TASK: Keeping each word and mark in place, write out the full listing once more.

○ ○ ○ ○ ○ ○ ○

Organism: Homo sapiens
Source: MSigDB 2026.2.Hs, Human Phenotype Ontology

Members (16):
APC, CHEK2, ZNRF3, CDKN1C, CDKN1B, KCNQ1, TP53, IGF2, MDM2, CTNNB1, CDKN2A, MEN1, PRKAR1A, TERT, CDKN2B, KCNQ1OT1

Set: HP_ADRENOCORTICAL_CARCINOMA
Adrenocortical carcinoma. A malignant neoplasm of the adrenal cortex that may produce hormones such as cortisol, aldosterone, estrogen, or testosterone. [https://orcid.org/0000-0002-0736-9199]
Exact source: HP:0006744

○ ○ ○ ○ ○ ○ ○

TASK RESPONSE:
Organism: Homo sapiens
Source: MSigDB 2026.2.Hs, Human Phenotype Ontology

Members (16):
APC, CHEK2, ZNRF3, CDKN1C, CDKN1B, KCNQ1, TP53, IGF2, MDM2, CTNNB1, CDKN2A, MEN1, PRKAR1A, TERT, CDKN2B, KCNQ1OT1

Set: HP_ADRENOCORTICAL_CARCINOMA
Adrenocortical carcinoma. A malignant neoplasm of the adrenal cortex that may produce hormones such as cortisol, aldosterone, estrogen, or testosterone. [https://orcid.org/0000-0002-0736-9199]
Exact source: HP:0006744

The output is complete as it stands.